What Batio doesn't say - but what we at Gi have seen for ourselves - is how hard he works at this. Everything MAB does is businesslike and professional. Photos arrive on time, copy appears, phones are answered, emails replied to. While a superstar can sometimes get away with erratic and unreliable behaviour (at least for a while), a solo performer who runs his own business cannot - and he understands that to a rare degree.

But does he ever feel pigeon-holed by his own success? "I did at first - especially when I was in Nitro. The president of our label said to me 'I want you to overplay all the time'. I got typecast by that but I realised something. I thought I could turn this into a business model and I did. McDonalds is known for hamburgers - not pizzas, so if I'm typecast, I'll go with it. If people call me a shredder and they mean it in a derogatory way, I don't care, It happened to Franz Liszt after all. They accused him of being a 'virtuoso' and they meant it as an insult!"

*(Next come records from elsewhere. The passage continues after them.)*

Pathway: Exopolysaccharide biosynthesis - Bacillus smithii
KEGG pathway bsm00543
Organism: Bacillus smithii (Prokaryotes > Bacteria > Bacilli > Bacillus)
Class: Metabolism > Glycan biosynthesis and metabolism

[Genes]
* BSM4216_0471: Undecaprenyl-phosphate N-acetylglucosaminyl 1-phosphate transferase [K02851; EC 2.7.8.33, 2.7.8.35]
* BSM4216_0720: Glycosyl transferasefamily 2 [K11936; EC 2.4.1.-]
* BSM4216_0117: Serine acetyltransferase [K00640; EC 2.3.1.30]
AGORA2 Fusobacterium nucleatum subsp vincentii 3 1 36A2: Vitamin B12 metabolism
Organism: Fusobacterium nucleatum subsp vincentii 3 1 36A2
30 reactions and 31 genes.

- ATP + Cobinamide + proton ⇌ Adenosyl cobinamide + triphosphate(5-) in the cytosol. Cobinamide adenyltransferase (EC 2.5.1.17), encoded by 68766.4.peg.127 or 68766.4.peg.1412.
- Adenosyl cobinamide + ATP → Adenosyl cobinamide phosphate + ADP + proton in the cytosol. Adenosyl cobinamide kinase (EC 2.7.1.156), encoded by 68766.4.peg.1026.
- Adenosyl cobinamide phosphate + GTP + proton → Adenosine-GDP-cobinamide + Diphosphate in the cytosol. Adenosyl cobinamide phosphate guanyltransferase (EC 2.7.1.156), encoded by 469604.7.387_35.peg.
- Adenosine-GDP-cobinamide + N1-(alpha-D-ribosyl)-5,6-dimethylbenzimidazole → Adenosylcobalamin + GMP + proton in the cytosol. Adenosylcobalamin 5-phosphate synthase (EC 3.1.3.73), encoded by 469604.7.386_37.peg.
- ATP + Cob(I)alamin + proton ⇌ Adenosylcobalamin + triphosphate(5-) in the cytosol. cob(I)alamin adenosyltransferase (EC 2.5.1.17), encoded by 68766.4.peg.127 or 68766.4.peg.1412.
- Adenosyl cobinamide + GTP → Adenosyl cobinamide phosphate + GDP + proton in the cytosol. Adenosyl cobinamide kinase (GTP) (EC 2.7.1.156), encoded by 68766.4.peg.1026.
- S-Adenosyl-L-methionine + cobalt-precorrin 3 → S-Adenosyl-L-homocysteine + cobalt-precorrin 4 in the cytosol. precorrin-3B C17-methyltransferase (EC 2.1.1.131), encoded by 469604.7.418_9.peg or 469604.7.419_9.peg.
- S-Adenosyl-L-methionine + cobalt-precorrin 5 + Water → Acetaldehyde + S-Adenosyl-L-homocysteine + cobalt-precorrin 6 + proton in the cytosol. precorrin-5 C1-methyltransferase (EC 2.1.1.-), encoded by 68766.4.peg.1058.
- cobalt-precorrin 6 + proton + Nicotinamide adenine dinucleotide phosphate - reduced → cobalt-dihydro-precorrin 6 + Nicotinamide adenine dinucleotide phosphate in the cytosol. precorrin-6A reductase (EC 1.3.1.54), encoded by 469604.7.417_15.peg.
- 2 S-Adenosyl-L-methionine + cobalt-dihydro-precorrin 6 → 2 S-Adenosyl-L-homocysteine + Carbon dioxide + cobalt-precorrin 8 + proton in the cytosol. precorrin-6Y C5,15-methyltransferase (decarboxylating) (EC 2.1.1.132), encoded by 469604.7.434_21.peg.
- cobalt-precorrin 8 ⇌ Cobyrinate in the cytosol. precorrin-8X methylmutase (EC 5.4.1.2), encoded by 469604.7.438_24.peg.
- 2 ATP + Cobyrinate + 2 L-glutamine + Water → 2 ADP + Cob(II)yrinate a,c diamide + 2 L-glutamate + proton + Diphosphate in the cytosol. Cob(II)yrinate a,c-diamide synthase (glutamine-hydrolysing) (EC 6.3.1.-), encoded by 469604.7.440_27.peg.
- 2 Cob(II)yrinate a,c diamide + Nicotinamide adenine dinucleotide - reduced → 2 Cob(I)yrinate a,c diamide + proton + Nicotinamide adenine dinucleotide in the cytosol. cob(II)yrinic acid a,c-diamide reductase (EC 1.16.8.1), encoded by 68766.4.peg.1022.
- ATP + Cob(I)yrinate a,c diamide + proton → Adenosyl cobyrinate diamide + triphosphate(5-) in the cytosol. cob(I)yrinic acid a,c-diamide adenosyltransferase (EC 2.5.1.17), encoded by 469604.7.1809_31.peg or 469604.7.2087_29.peg or 469604.7.771_31.peg.
- Adenosyl cobyrinate diamide + 4 ATP + 4 L-glutamine + 4 Water → adenosyl-cobyric acid + 4 ADP + 4 L-glutamate + 4 proton + 4 hydrogenphosphate in the cytosol. adenosylcobyric acid synthase (glutamine-hydrolysing) (EC 6.3.5.10), encoded by 469604.7.1938.peg or 469604.7.447.peg.
- adenosyl-cobyric acid + D-1-Aminopropan-2-ol O-phosphate + ATP → Adenosyl cobinamide phosphate + ADP + proton + hydrogenphosphate in the cytosol. adenosylcobinamide-phosphate synthase (EC 6.3.1.10), encoded by 469604.7.445_33.peg.
- S-Adenosyl-L-methionine + Cobalt-precorrin-5b → S-Adenosyl-L-homocysteine + cobalt-precorrin 6 in the cytosol. Precorrin-5 C1-methyltransferase, step 2, encoded by 469604.7.435_13.peg.
- S-Adenosyl-L-methionine + Precorrin 3B → S-Adenosyl-L-homocysteine + 3 proton + Precorrin 4 in the cytosol. precorrin-3B C17-methyltransferase (EC 2.1.1.131), encoded by 469604.7.418_9.peg or 469604.7.419_9.peg.
- S-Adenosyl-L-methionine + Precorrin 4 → S-Adenosyl-L-homocysteine + proton + Precorrin 5 in the cytosol. precorrin-4 C11-methyltransferase (EC 2.1.1.133), encoded by 469604.7.427.peg.
- proton + Nicotinamide adenine dinucleotide phosphate - reduced + Precorrin 6A → Nicotinamide adenine dinucleotide phosphate + Precorrin 6B in the cytosol. precorrin-6A reductase (EC 1.3.1.54), encoded by 469604.7.417_15.peg.
- 2 S-Adenosyl-L-methionine + Precorrin 6B → 2 S-Adenosyl-L-homocysteine + Carbon dioxide + 2 proton + Precorrin 8 in the cytosol. precorrin-6Y C5,15-methyltransferase (decarboxylating) (EC 2.1.1.132), encoded by 469604.7.432_17.peg.
- proton + Precorrin 8 → Hydrogenobyrinate in the cytosol. precorrin-8X methylmutase (EC 5.4.1.2), encoded by 469604.7.438_24.peg.
- 2 ATP + 2 L-glutamine + Water + Hydrogenobyrinate → 2 ADP + 2 L-glutamate + proton + Hydrogenobyrinate a,c diamide + Diphosphate in the cytosol. Hydrogenobyrinate  <=> Hydrogenobyrinate a,c diamide (EC 6.3.5.9, 6.3.5.11), encoded by 469604.7.440_27.peg.
- N1-(5-Phospho-alpha-D-ribosyl)-5,6-dimethylbenzimidazole + Water → hydrogenphosphate + N1-(alpha-D-ribosyl)-5,6-dimethylbenzimidazole in the cytosol. alpha-ribazole 5-phosphate phosphatase (EC 3.1.3.-), encoded by 68766.4.peg.1024.
- proton + L-Threonine O-3-phosphate → D-1-Aminopropan-2-ol O-phosphate + Carbon dioxide in the cytosol. threonine-phosphate decarboxylase (EC 4.1.1.81), encoded by 469604.7.443.peg or 469604.7.444.peg.
- 2 S-Adenosyl-L-methionine + Uroporphyrinogen III → 2 S-Adenosyl-L-homocysteine + dihydrosirohydrochlorin + proton in the cytosol. uroporphyrinogen methyltransferase (EC 2.1.1.107), encoded by 68766.4.peg.1281.
- S-Adenosyl-L-methionine + dihydrosirohydrochlorin → S-Adenosyl-L-homocysteine + proton + Precorrin 3 A in the cytosol. precorrin-2 C20-methyltransferase (EC 2.1.1.130), encoded by 469604.7.428.peg.
- dihydrosirohydrochlorin + Nicotinamide adenine dinucleotide → proton + Nicotinamide adenine dinucleotide - reduced + sirohydrochlorin in the cytosol. sirohydrochlorin dehydrogenase (NAD) (EC 1.3.1.76, 2.1.1.107), encoded by 469604.7.642_2.peg or 469604.7.85_1.peg.
- Co2+ + sirohydrochlorin → cobalt-precorrin 2 + proton in the cytosol. sirohydrochlorin cobaltochelatase, irreversible (EC 4.99.1.3), encoded by 469604.7.724_3.peg.
- Fe2+ + sirohydrochlorin → 3 proton + Siroheme in the cytosol. sirohydrochlorin ferrochelatase (EC 2.1.1.107, 1.3.1.76, 4.99.1.4), encoded by 68766.4.peg.722.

Another smart move was tying-up with Dean guitars, which has made a more creative commercial use of the MAB image than most guitar companies do with their endorsers. There are now eight Dean MAB guitars, a pickup, a T-Rex pedal and, of course, the legendary double V-shaped twin neck guitar, enabling him to make full use of his rare ability to play ambidextrously, producing two separate parts with each hand. Then, astonishingly, there is also the Quad guitar which had originally debuted with Nitro and which was recreated for him by Dean in 2007.

"You asked me about getting typecast and that connects with the guitars too. If somebody can make a parody of you, then you've created an image - you've created a brand - and that's what a lot of people miss. Having my own Dean guitars, having the double guitar - it's a brand. I was using a guitar that was different. I was playing over and under the neck and doing things that were different and they were getting me noticed."

Coming soon from the MAB is a  'Tribute to Rock'  guitar show, recently premièred in Las Vegas  - a historical timeline of Rock guitar starting with Clapton and even including a part where Batio, paying tribute to Jimi Hendrix, plays a left-handed guitar, left handed. "I've got that and I'm working on a new solo album, too. It will be all original material, apart from an arty, fusionish, version of Still of the Night - it's really cool. So I have that, I'm still very tight with Dean guitars and we've got confirmations for clinics up to October next year already. But the show will eventually supersede everything. We've already had offers to play in Russia, Italy, Slovenia - so we'll be doing more of these concerts as it grows."

Shred-fan or not, you have to admire Michael Angelo Batio's clear-headed understanding of how a guitarist can make a living in a dog eat dog industry, without succumbing to the record company machine. And if you actually pause to listen to what the man plays, beyond the image, MAB just happens to be a a very interesting musician, too.